Problem. Please repeat the lines below exactly. Begin with the line containing "8 reactions and 19 genes." and go on through the line containing "2. RuBisCO (RBC_h), EC 4.1.1.39".

[Collection entries]
________
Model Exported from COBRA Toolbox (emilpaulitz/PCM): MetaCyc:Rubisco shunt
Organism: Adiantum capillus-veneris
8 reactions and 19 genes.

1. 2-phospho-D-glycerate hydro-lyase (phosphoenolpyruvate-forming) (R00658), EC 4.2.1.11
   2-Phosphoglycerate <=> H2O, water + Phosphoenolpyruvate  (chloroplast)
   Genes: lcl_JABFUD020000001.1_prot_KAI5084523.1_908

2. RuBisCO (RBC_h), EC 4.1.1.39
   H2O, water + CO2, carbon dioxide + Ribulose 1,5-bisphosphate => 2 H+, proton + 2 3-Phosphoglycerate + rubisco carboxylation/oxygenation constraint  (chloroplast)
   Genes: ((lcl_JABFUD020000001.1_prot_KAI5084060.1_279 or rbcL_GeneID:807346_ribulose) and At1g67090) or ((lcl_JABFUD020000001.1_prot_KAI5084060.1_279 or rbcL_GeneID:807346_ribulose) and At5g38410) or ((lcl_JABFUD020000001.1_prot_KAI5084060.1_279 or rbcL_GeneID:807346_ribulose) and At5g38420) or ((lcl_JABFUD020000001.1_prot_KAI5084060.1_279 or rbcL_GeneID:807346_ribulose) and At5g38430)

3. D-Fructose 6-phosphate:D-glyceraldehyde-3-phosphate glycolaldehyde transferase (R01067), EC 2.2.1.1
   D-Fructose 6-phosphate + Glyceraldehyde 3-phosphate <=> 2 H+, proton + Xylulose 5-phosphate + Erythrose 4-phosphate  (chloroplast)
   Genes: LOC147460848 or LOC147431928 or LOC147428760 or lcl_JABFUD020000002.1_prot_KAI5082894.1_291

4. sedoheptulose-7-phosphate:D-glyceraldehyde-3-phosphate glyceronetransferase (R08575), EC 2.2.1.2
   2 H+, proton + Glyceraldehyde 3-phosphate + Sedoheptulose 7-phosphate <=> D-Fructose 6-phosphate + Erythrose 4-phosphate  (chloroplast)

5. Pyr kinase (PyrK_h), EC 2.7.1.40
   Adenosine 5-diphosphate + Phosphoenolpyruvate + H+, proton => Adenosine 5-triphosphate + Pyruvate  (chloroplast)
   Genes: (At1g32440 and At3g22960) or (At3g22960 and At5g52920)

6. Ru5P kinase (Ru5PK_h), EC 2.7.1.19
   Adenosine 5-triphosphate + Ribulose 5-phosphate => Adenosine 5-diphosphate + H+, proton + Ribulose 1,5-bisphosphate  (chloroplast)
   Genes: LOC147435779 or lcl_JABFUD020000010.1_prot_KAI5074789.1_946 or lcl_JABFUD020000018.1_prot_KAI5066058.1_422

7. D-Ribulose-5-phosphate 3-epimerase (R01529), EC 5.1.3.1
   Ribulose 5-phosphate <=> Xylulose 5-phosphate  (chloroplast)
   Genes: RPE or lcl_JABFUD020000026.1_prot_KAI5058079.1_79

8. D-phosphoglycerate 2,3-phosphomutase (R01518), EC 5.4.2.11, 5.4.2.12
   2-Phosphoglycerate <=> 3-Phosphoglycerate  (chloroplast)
________
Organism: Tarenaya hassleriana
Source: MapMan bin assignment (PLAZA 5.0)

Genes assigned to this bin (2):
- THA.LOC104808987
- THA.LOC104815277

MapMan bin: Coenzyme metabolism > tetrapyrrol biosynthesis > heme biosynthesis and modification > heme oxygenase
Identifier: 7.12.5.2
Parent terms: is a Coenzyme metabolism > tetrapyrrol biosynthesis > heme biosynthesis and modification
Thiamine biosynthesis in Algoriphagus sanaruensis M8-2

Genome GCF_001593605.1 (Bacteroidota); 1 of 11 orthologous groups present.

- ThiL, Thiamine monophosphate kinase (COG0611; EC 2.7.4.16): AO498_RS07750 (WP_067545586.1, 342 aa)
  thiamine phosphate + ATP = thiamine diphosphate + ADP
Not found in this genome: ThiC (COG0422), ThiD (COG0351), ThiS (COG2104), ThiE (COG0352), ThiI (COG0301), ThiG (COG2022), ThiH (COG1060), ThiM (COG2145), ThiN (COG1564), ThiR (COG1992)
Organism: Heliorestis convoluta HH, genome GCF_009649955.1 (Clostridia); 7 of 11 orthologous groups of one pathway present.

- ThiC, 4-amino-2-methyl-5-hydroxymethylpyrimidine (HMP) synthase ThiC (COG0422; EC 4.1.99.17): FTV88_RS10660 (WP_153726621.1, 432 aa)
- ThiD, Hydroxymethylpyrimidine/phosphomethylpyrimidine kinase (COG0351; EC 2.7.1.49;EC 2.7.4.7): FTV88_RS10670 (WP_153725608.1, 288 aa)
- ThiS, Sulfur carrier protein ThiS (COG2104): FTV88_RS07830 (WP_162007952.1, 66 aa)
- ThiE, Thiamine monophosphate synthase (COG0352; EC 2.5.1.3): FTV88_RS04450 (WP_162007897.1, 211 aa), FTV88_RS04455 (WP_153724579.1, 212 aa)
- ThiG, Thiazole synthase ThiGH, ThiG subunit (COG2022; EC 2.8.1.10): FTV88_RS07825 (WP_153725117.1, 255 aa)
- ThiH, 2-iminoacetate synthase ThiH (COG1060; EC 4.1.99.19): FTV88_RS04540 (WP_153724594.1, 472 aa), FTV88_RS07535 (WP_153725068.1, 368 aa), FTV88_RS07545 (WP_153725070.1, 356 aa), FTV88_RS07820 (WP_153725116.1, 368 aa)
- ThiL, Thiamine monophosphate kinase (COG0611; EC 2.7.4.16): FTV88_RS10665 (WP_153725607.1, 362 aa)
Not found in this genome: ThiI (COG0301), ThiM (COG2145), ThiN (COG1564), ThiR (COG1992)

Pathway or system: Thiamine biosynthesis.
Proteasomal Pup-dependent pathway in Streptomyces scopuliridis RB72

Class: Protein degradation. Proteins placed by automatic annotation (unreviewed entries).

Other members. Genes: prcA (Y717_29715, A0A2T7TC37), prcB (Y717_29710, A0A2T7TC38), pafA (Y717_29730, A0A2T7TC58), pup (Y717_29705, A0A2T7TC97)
________
Completed exercise.
8 reactions and 19 genes.

1. 2-phospho-D-glycerate hydro-lyase (phosphoenolpyruvate-forming) (R00658), EC 4.2.1.11
   2-Phosphoglycerate <=> H2O, water + Phosphoenolpyruvate  (chloroplast)
   Genes: lcl_JABFUD020000001.1_prot_KAI5084523.1_908

2. RuBisCO (RBC_h), EC 4.1.1.39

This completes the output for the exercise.